**What you should do:** Check each line of the records below and collect those holding "Fructose".
##### Exercise data
EMBL GEMs Staphylococcus succinus 14BME20: Pentose phosphate pathway
Organism: Staphylococcus succinus 14BME20
9 reactions and 9 genes.
The model file names no subsystems; reactions are grouped by the subsystem or pathway that their identifiers have in BiGG, VMH, KEGG or MetaCyc.

1. 2-dehydro-3-deoxy-phosphogluconate aldolase (EDA), EC 4.1.2.55
   2-Dehydro-3-deoxy-D-gluconate 6-phosphate => Glyceraldehyde 3-phosphate + Pyruvate  (cytosol)
   Genes: WP_073505002.1

2. Transaldolase (TALA), EC 2.2.1.2
   Glyceraldehyde 3-phosphate + Sedoheptulose 7-phosphate <=> D-Erythrose 4-phosphate + D-Fructose 6-phosphate  (cytosol)
   Genes: PYW31_RS05440 [WP_046836765_1]

3. Transketolase (TKT2), EC 2.2.1.1
   D-Erythrose 4-phosphate + D-Xylulose 5-phosphate <=> D-Fructose 6-phosphate + Glyceraldehyde 3-phosphate  (cytosol)
   Genes: WP_073504548.1

4. Transketolase (TKT1), EC 2.2.1.1
   Alpha-D-Ribose 5-phosphate + D-Xylulose 5-phosphate <=> Glyceraldehyde 3-phosphate + Sedoheptulose 7-phosphate  (cytosol)
   Genes: WP_073504548.1

5. Glucose 6-phosphate dehydrogenase (G6PDH2r), EC 1.1.1.49
   D-Glucose 6-phosphate + NADP+ <=> 6-phospho-D-glucono-1,5-lactone + H+ + NADPH  (cytosol)
   Genes: WP_073504416.1

6. 6-phosphogluconolactonase (PGL), EC 3.1.1.31
   6-phospho-D-glucono-1,5-lactone + H2O => 6-Phospho-D-gluconate + H+  (cytosol)
   Genes: WP_073504093.1

7. Phosphogluconate dehydrogenase (GND), EC 1.1.1.44
   6-Phospho-D-gluconate + NADP+ => CO2 + NADPH + D-Ribulose 5-phosphate  (cytosol)
   Genes: gndA [WP_046836510_1]

8. Ribulose 5-phosphate 3-epimerase (RPE), EC 5.1.3.1
   D-Ribulose 5-phosphate <=> D-Xylulose 5-phosphate  (cytosol)
   Genes: WP_073504626.1

9. Ribose-5-phosphate isomerase (RPI), EC 5.3.1.6
   Alpha-D-Ribose 5-phosphate <=> D-Ribulose 5-phosphate  (cytosol)
   Genes: rpiB [WP_046835788_1] or WP_073505684.1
##########
**Exercise answer:**
   Glyceraldehyde 3-phosphate + Sedoheptulose 7-phosphate <=> D-Erythrose 4-phosphate + D-Fructose 6-phosphate  (cytosol)
   D-Erythrose 4-phosphate + D-Xylulose 5-phosphate <=> D-Fructose 6-phosphate + Glyceraldehyde 3-phosphate  (cytosol)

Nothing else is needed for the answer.